De l'eau dans les poumons, Hervé Mestron, Lamiroy, 2021

C'est l'histoire tirée d'un fait divers malheureusement devenu banal ces dernières années -écrire cela me fait froid dans le dos-, celle de la fin tragique d'un jeune migrant africain dans le port de Venise le 22 janvier 2017 -soit quasiment 5 ans-, transposée à Paris.

Ce qui est fort, beau, profond et puissant dans ce court texte, c'est que l'auteur se met dans la peau du jeune homme, donne les raisons de son départ vers l'Europe, les difficultés pour réunir l'argent nécessaire et les épreuves terribles qu'il lui faut affronter pour arriver au pays de ses rêves, celui des Droits de l'Homme.
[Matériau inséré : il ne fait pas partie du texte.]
References:
[Kaushal 1988] Kaushal, G.P.; Pan, Y.T.; Tropea, J.E.; Mitchell, M.; Liu, P.; Elbein, A.D. Selective inhibition of glycoprotein-processing enzymes. Differential inhibition of glucosidases I and II in cell culture (1988), J. Biol. Chem., 263, 17278-17283.
[Saxena 1987] Saxena, S.; Shailubhai, K.; Dong-Yu, B.; Vijay, I.K. Purification and characterization of glucosidase II involved in N-linked glycoprotein processing in bovine mammary gland (1987), Biochem. J., 247, 563-570.
[Tabas 1982] Tabas, I.; Kornfeld, S. N-Asparagine-linked oligosaccharides: processing (1982), Methods Enzymol., 83, 416-429.
[Kaushal 1990] Kaushal, G.P.; Pastuszak, I.; Hatanka, K.; Elbein, A.D. Purification to homogeneity and properties of glucosidase II from mung bean seedlings and suspension-cultured soybean cells (1990), J. Biol. Chem., 265, 16271-16279.
[Roth 2003] Roth, J.; Ziak, M.; Zuber, C. The role of glucosidase II and endomannosidase in glucose trimming of asparagine-linked oligosaccharides (2003), Biochimie, 85, 287-294.
[Geysens 2005] Geysens, S.; Pakula, T.; Uusitalo, J.; Dewerte, I.; Penttilae, M.; Contreras, R. Cloning and characterization of the glucosidase II alpha subunit gene of Trichoderma reesei: a frameshift mutation results in the aberrant glycosylation profile of the hypercellulolytic strain Rut-C30 (2005), Appl. Environ. Microbiol., 71, 2910-2924.
[Jones 2005] Jones, D.C.; Mehlert, A.; Guether, M.L.; Ferguson, M.A. Deletion of the glucosidase II gene in Trypanosoma brucei reveals novel N-glycosylation mechanisms in the biosynthesis of variant surface glycoprotein (2005), J. Biol. Chem., 280, 35929-35942.
[Wilkinson 2006] Wilkinson, B.M.; Purswani, J.; Stirling, C.J. Yeast GTB1 encodes a subunit of glucosidase II required for glycoprotein processing in the endoplasmic reticulum (2006), J. Biol. Chem., 281, 6325-6333.
[Schirawski 2005] Schirawski, J.; Boehnert, H.U.; Steinberg, G.; Snetselaar, K.; Adamikowa, L.; Kahmann, R. Endoplasmic reticulum glucosidase II is required for pathogenicity of Ustilago maydis (2005), Plant Cell, 17, 3532-3543.
[Soussillane 2009] Soussillane, P.; D'Alessio, C.; Paccalet, T.; Fitchette, A.-C.; Parodi, A.J.; Williamson, R.; Plasson, C.; Faye, L.; Gomord, V. N-glycan trimming by glucosidase II is essential for Arabidopsis development (2009), Glycoconj. J., 26, 597-607.
[Watanabe 2009] Watanabe, T.; Totani, K.; Matsuo, I.; Maruyama, J.; Kitamoto, K.; Ito, Y. Genetic analysis of glucosidase II beta-subunit in trimming of high-mannose-type glycans (2009), Glycobiology, 19, 834-840.
[Lu 2009] Lu, X.; Tintor, N.; Mentzel, T.; Kombrink, E.; Boller, T.; Robatzek, S.; Schulze-Lefert, P.; Saijo, Y. Uncoupling of sustained MAMP receptor signaling from early outputs in an Arabidopsis endoplasmic reticulum glucosidase II allele (2009), Proc. Natl. Acad. Sci. USA, 106, 22522-22527.
[Torres-Rodriguez 2012] Torres-Rodriguez, B.I.; Flores-Berrout, K.; Villagomez-Castro, J.C.; Lopez-Romero, E. Purification and partial biochemical characterization of a membrane-bound type II-like alpha-glucosidase from the yeast morphotype of Sporothrix schenckii (2012), Antonie van Leeuwenhoek, 101, 313-322.
[Stigliano 2011] Stigliano, I.D.; Alculumbre, S.G.; Labriola, C.A.; Parodi, A.J.; DAlessio, C. Glucosidase II and N-glycan mannose content regulate the half-lives of monoglucosylated species in vivo (2011), Mol. Biol. Cell, 22, 1810-1823.
[von Numers 2010] von Numers, N.; Survila, M.; Aalto, M.; Batoux, M.; Heino, P.; Palva, E.T.; Li, J. Requirement of a homolog of glucosidase II beta-subunit for EFR-mediated defense signaling in Arabidopsis thaliana (2010), Mol. Plant, 3, 740-750.
[Anji 2015] Anji, A.; Miller, H.; Raman, C.; Phillips, M.; Ciment, G.; Kumari, M. Expression of alpha-subunit of alpha-glucosidase II in adult mouse brain regions and selected organs (2015), J. Neurosci. Res., 93, 82-93.
[Ebert 1989] Ebert, D.; Bush, J.; Dimond, R.; Cardelli, J. Biogenesis of lysosomal enzymes in the alpha-glucosidase II-deficient modA mutant of Dictyostelium discoideum Retention of alpha-1,3-linked glucose on N-linked oligosaccharides delays intracellular transport but does not alter sorting of alpha-mannosidase or beta-glucosidase (1989), Arch. Biochem. Biophys., 273, 479-490 .
[Olson 2015] Olson, L.; Orsi, R.; Peterson, F.; Parodi, A.; Kim, J.; DAlessio, C.; Dahms, N. Crystal structure and functional analyses of the lectin domain of glucosidase II insights into oligomannose recognition (2015), Biochemistry, 54, 4097-4111 .
[Okuyama 2017] Okuyama, M.; Miyamoto, M.; Matsuo, I.; Iwamoto, S.; Serizawa, R.; Tanuma, M.; Ma, M.; Klahan, P.; Kumagai, Y.; Tagami, T.; Kimura, A. Substrate recognition of the catalytic alpha-subunit of glucosidase II from Schizosaccharomyces pombe (2017), Biosci. Biotechnol. Biochem., 81, 1503-1511 .
[Kaewmuangmoon 2013] Kaewmuangmoon, J.; Kilaso, M.; Leartsakulpanich, U.; Kimura, K.; Kimura, A.; Chanchao, C. Expression of a secretory beta-glucosidase II from Apis cerana indica in Pichia pastoris and its characterization (2013), BMC Biotechnol., 13, 16 .
[Mora-Montes 2007] Mora-Montes, H.; Bates, S.; Netea, M.; Di­az-Jimenez, D.; Lopez-Romero, E.; Zinker, S.; Ponce-Noyola, P.; Kullberg, B.; Brown, A.; Odds, F.; Flores-Carreon, A.; Gow, N. Endoplasmic reticulum alpha-glycosidases of Candida albicans are required for N glycosylation, cell wall integrity, and normal host-fungus interaction (2007), Eukaryot. Cell, 6, 2184-2193 .
[Torre-Bouscoulet 2004] Torre-Bouscoulet, M.; Lopez-Romero, E.; Balcazar-Orozco, R.; Calvo-Mendez, C.; Flores-Carreon, A. Partial purification and biochemical characterization of a soluble alpha-glucosidase II-like activity from Candida albicans (2004), FEMS Microbiol. Lett., 236, 123-128 .
[Taylor 2000] Taylor, M.; Ross, H.; McRae, D.; Stewart, D.; Roberts, I.; Duncan, G.; Wright, F.; Millam, S.; Davies, H. A potato α-glucosidase gene encodes a glycoprotein-processing alpha-glucosidase II-like activity. Demonstration of enzyme activity and effects of down-regulation in transgenic plants (2000), Plant J., 24, 305-316 .
[Levy-Ontman 2015] Levy-Ontman, O.; Fisher, M.; Shotland, Y.; Tekoah, Y.; Malis Arad, S. Insight into glucosidase II from the red marine microalga Porphyridium sp. (Rhodophyta) (2015), J. Phycol., 51, 1075-1087 .
[Satoh 2016a] Satoh, T.; Toshimori, T.; Noda, M.; Uchiyama, S.; Kato, K. Interaction mode between catalytic and regulatory subunits in glucosidase II involved in ER glycoprotein quality control (2016), Protein Sci., 25, 2095-2101 .
[Satoh 2016b] Satoh, T.; Toshimori, T.; Yan, G.; Yamaguchi, T.; Kato, K. Structural basis for two-step glucose trimming by glucosidase II involved in ER glycoprotein quality control (2016), Sci. Rep., 6, 20575 .
[Cui 2016] Cui, J.; Chen, B.; Wang, H.; Han, Y.; Chen, X.; Zhang, W. Glucosidase II beta-subunit, a novel substrate for caspase-3-like activity in rice, plays as a molecular switch between autophagy and programmed cell death (2016), Sci. Rep., 6, 31764 .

Le texte est fort, les mots sont choisis, pesés et cognent : "Des coups de pieds m'ont caressé le dos. Plusieurs fois, pour voir si j'étais encore vivant. C'est comme ça que j'ai compris que j'étais arrivé en Italie et que ce n'était plus de l'eau que j'avais dans la bouche, mais du sable. Je rejoins les animaux de mon espèce, entassés sur la plateforme arrière d'un camion. Le pick-up roule comme un fou sur les petites routes accidentées. Il n'est pas rare de voir tomber quelqu'un qui se fracasse le crâne sur les cailloux. Les corbeaux nettoieront." (p.14/15)

Et l'on sent l'espoir s'amenuiser au fur et à mesure des portes qui se ferment et l'inévitable chute lorsque plus rien ni personne ne peut aider, lorsque les profiteurs ont tiré le maximum qu'ils pouvaient du jeune homme avant de le laisser tomber et l'ironie et l'aveuglement final. Jusqu'au bout ce jeune homme subit la haine, la violence et le mépris des habitants du pays des Droits de l'Homme qui n'en a plus que le nom, qui ne veut plus rien d'étranger chez lui et qui, selon les discours de certains qui gagnent en audience, ne veut plus vivre que replié sur lui-même, entre les "de souche". Discours moisi, haineux que je rejette par chaque millimètre de ma peau et à chaque pensée. Que ces gens qui disent et pensent comme cela me font peur et pitié !

Lecture indispensable, à se procurer d'urgence à lire et faire lire.